Merril sighs. “Okay, but call us tonight, yeah?”

  “For sure.” I glance back—James is already at the entrance. I jog to catch up with him. Taylor leans over the counter and grabs at James’s sleeve.

  “What did the populars say? You look fucking angry.”

  “Nothing. I’m fine,” he murmurs to her, and pushes out the doors.

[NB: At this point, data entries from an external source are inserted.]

Cell cycle organisation > mitosis and meiosis > meiotic recombination > meiotic double strand break initiation > meiotic topoisomerase-VI complex
Marchantia polymorpha, MapMan bin assignment (PLAZA 5.0)

Identifier: 13.3.5.2.1
Parent terms: is a Cell cycle organisation > mitosis and meiosis > meiotic recombination > meiotic double strand break initiation
Child terms with annotated genes: Cell cycle organisation > mitosis and meiosis > meiotic recombination > meiotic double strand break initiation > meiotic topoisomerase-VI complex > component a/SPO11 (1); Cell cycle organisation > mitosis and meiosis > meiotic recombination > meiotic double strand break initiation > meiotic topoisomerase-VI complex > component b/MTOP6b (1); Cell cycle organisation > mitosis and meiosis > meiotic recombination > meiotic double strand break initiation > meiotic topoisomerase-VI complex > accessory component MIDGET (1); Cell cycle organisation > mitosis and meiosis > meiotic recombination > meiotic double strand break initiation > meiotic topoisomerase-VI complex > accessory component RHL1 (1)

Cell cycle organisation > mitosis and meiosis > meiotic recombination > meiotic double strand break initiation > meiotic topoisomerase-VI complex > component a/SPO11 (1):
- Mapoly0030s0084

Cell cycle organisation > mitosis and meiosis > meiotic recombination > meiotic double strand break initiation > meiotic topoisomerase-VI complex > component b/MTOP6b (1):
Mapoly0088s0064

Cell cycle organisation > mitosis and meiosis > meiotic recombination > meiotic double strand break initiation > meiotic topoisomerase-VI complex > accessory component MIDGET (1):
- Mapoly0143s0029

Cell cycle organisation > mitosis and meiosis > meiotic recombination > meiotic double strand break initiation > meiotic topoisomerase-VI complex > accessory component RHL1 (1):
- Mapoly0080s0074
# Bradi3g00697 targets

Organism: Brachypodium distachyon
Source: PlantRegMap
Method: promoter scan with the factor's binding motif, no further support

Genes with the motif in their promoter (322):
Bradi1g00497, Bradi1g02900, Bradi1g03230, Bradi1g03307, Bradi1g04120, Bradi1g05380, Bradi1g06080, Bradi1g07150, Bradi1g07260, Bradi1g07490, Bradi1g07620, Bradi1g08875, Bradi1g09350, Bradi1g10940, Bradi1g10945, Bradi1g13127, Bradi1g14346, Bradi1g14770, Bradi1g14965, Bradi1g16110, Bradi1g16830, Bradi1g17020, Bradi1g17990, Bradi1g19020, Bradi1g19030,
Bradi1g21360, Bradi1g23890, Bradi1g24900, Bradi1g25095, Bradi1g26350, Bradi1g26500, Bradi1g27210, Bradi1g28006, Bradi1g28320, Bradi1g29443, Bradi1g29446, Bradi1g30910, Bradi1g31520, Bradi1g31630, Bradi1g31640, Bradi1g33550, Bradi1g34220, Bradi1g34681, Bradi1g35110, Bradi1g35290, Bradi1g36387, Bradi1g36810, Bradi1g36920, Bradi1g37907, Bradi1g39130,
Bradi1g39621, Bradi1g43570, Bradi1g43705, Bradi1g45572, Bradi1g45732, Bradi1g46260, Bradi1g46735, Bradi1g47035, Bradi1g47400, Bradi1g47737, Bradi1g48311, Bradi1g50597, Bradi1g51010, Bradi1g51051, Bradi1g51240, Bradi1g52125, Bradi1g52170, Bradi1g52180, Bradi1g53654, Bradi1g54280, Bradi1g55185, Bradi1g55697, Bradi1g56807, Bradi1g56957, Bradi1g58450,
Bradi1g59350, Bradi1g59795, Bradi1g60531, Bradi1g60540, Bradi1g60660, Bradi1g60662, Bradi1g61590, Bradi1g63330, Bradi1g64140, Bradi1g67780, Bradi1g68927, Bradi1g69277, Bradi1g69840, Bradi1g70520, Bradi1g70907, Bradi1g71057, Bradi1g71620, Bradi1g74360, Bradi1g75420, Bradi2g00446, Bradi2g00456, Bradi2g01330, Bradi2g04597, Bradi2g04690, Bradi2g04800,
Bradi2g05595, Bradi2g06370, Bradi2g06970, Bradi2g07116, Bradi2g08435, Bradi2g08860, Bradi2g09391, Bradi2g09407, Bradi2g09900, Bradi2g10051, Bradi2g10480, Bradi2g10780, Bradi2g10960, Bradi2g11090, Bradi2g11325, Bradi2g12165, Bradi2g12271, Bradi2g15620, Bradi2g16591, Bradi2g16627, Bradi2g17162, Bradi2g17187, Bradi2g17260, Bradi2g18175, Bradi2g18920,
Bradi2g19720, Bradi2g20127, Bradi2g20270, Bradi2g23720, Bradi2g24167, Bradi2g25687, Bradi2g26845, Bradi2g27090, Bradi2g27420, Bradi2g27886, Bradi2g28460, Bradi2g31084, Bradi2g33136, Bradi2g33540, Bradi2g33920, Bradi2g34110, Bradi2g34316, Bradi2g36297, Bradi2g36310, Bradi2g37560, Bradi2g39537, Bradi2g39950, Bradi2g39960, Bradi2g40015, Bradi2g41210,
Bradi2g41220, Bradi2g41237, Bradi2g41540, Bradi2g42285, Bradi2g43250, Bradi2g43275, Bradi2g43744, Bradi2g44850, Bradi2g45490, Bradi2g47300, Bradi2g49440, Bradi2g51807, Bradi2g52630, Bradi2g53107, Bradi2g53130, Bradi2g54760, Bradi2g55290, Bradi2g56387, Bradi2g57476, Bradi2g57580, Bradi2g57669, Bradi2g57687, Bradi2g57946, Bradi2g59297, Bradi2g59757,
Bradi2g60281, Bradi2g61161, Bradi2g61860, Bradi2g62237, Bradi3g00636, Bradi3g00710, Bradi3g00942, Bradi3g00960, Bradi3g02395, Bradi3g02840, Bradi3g03607, Bradi3g05071, Bradi3g05640, Bradi3g05652, Bradi3g06130, Bradi3g06250, Bradi3g08655, Bradi3g08660, Bradi3g08930, Bradi3g10743, Bradi3g13210, Bradi3g14776, Bradi3g14820, Bradi3g14950, Bradi3g14960,
Bradi3g18440, Bradi3g18546, Bradi3g19535, Bradi3g19650, Bradi3g21017, Bradi3g23130, Bradi3g26655, Bradi3g27262, Bradi3g27600, Bradi3g28320, Bradi3g28838, Bradi3g29104, Bradi3g31580, Bradi3g32100, Bradi3g33700, Bradi3g34990, Bradi3g35344, Bradi3g36130, Bradi3g36341, Bradi3g36660, Bradi3g36690, Bradi3g37500, Bradi3g39050, Bradi3g39675, Bradi3g39933,
Bradi3g40560, Bradi3g43720, Bradi3g44030, Bradi3g44830, Bradi3g44856, Bradi3g45196, Bradi3g46122, Bradi3g47550, Bradi3g48301, Bradi3g48345, Bradi3g48510, Bradi3g48756, Bradi3g49030, Bradi3g50520, Bradi3g51890, Bradi3g52420, Bradi3g52490, Bradi3g53140, Bradi3g53470, Bradi3g54140, Bradi3g55230, Bradi3g56540, Bradi4g01506, Bradi4g01966, Bradi4g03150,
Bradi4g03742, Bradi4g05640, Bradi4g05876, Bradi4g06750, Bradi4g07040, Bradi4g07690, Bradi4g09170, Bradi4g09690, Bradi4g10936, Bradi4g12160, Bradi4g13540, Bradi4g14015, Bradi4g16428, Bradi4g17030, Bradi4g17232, Bradi4g17583, Bradi4g19220, Bradi4g22130, Bradi4g22645, Bradi4g23490, Bradi4g23625, Bradi4g24583, Bradi4g25520, Bradi4g25854, Bradi4g26713,
Bradi4g27421, Bradi4g27480, Bradi4g28540, Bradi4g30360, Bradi4g31930, Bradi4g36093, Bradi4g37267, Bradi4g38610, Bradi4g38810, Bradi4g39302, Bradi4g39702, Bradi4g40616, Bradi4g40680, Bradi4g41920, Bradi4g42320, Bradi5g00580, Bradi5g02520, Bradi5g02745, Bradi5g03661, Bradi5g06167, Bradi5g07156, Bradi5g07845, Bradi5g08374, Bradi5g08570, Bradi5g10033,
Bradi5g10500, Bradi5g11750, Bradi5g12170, Bradi5g12240, Bradi5g13450, Bradi5g13580, Bradi5g14790, Bradi5g15612, Bradi5g16232, Bradi5g16350, Bradi5g16630, Bradi5g16730, Bradi5g19900, Bradi5g20461, Bradi5g20466, Bradi5g20734, Bradi5g21326, Bradi5g22675, Bradi5g22836, Bradi5g24231, Bradi5g24590, Bradi5g26880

  Taylor sees me and sneers. “You shoulda known better. Bringing him to your popular people get-together? That’s like sticking a fish on the ground and expecting it to run.”

  “I just—”

  “Yeah, you just. Didn’t for a second think about his feelings, did you? Selfish bitch.”

  I flinch and rush outside to gulp cold air. “James! Wait up!”

  He slows. “What?”

  “I’m sorry. Whatever Kerwin said to make you want to leave, I’m sorry for it.”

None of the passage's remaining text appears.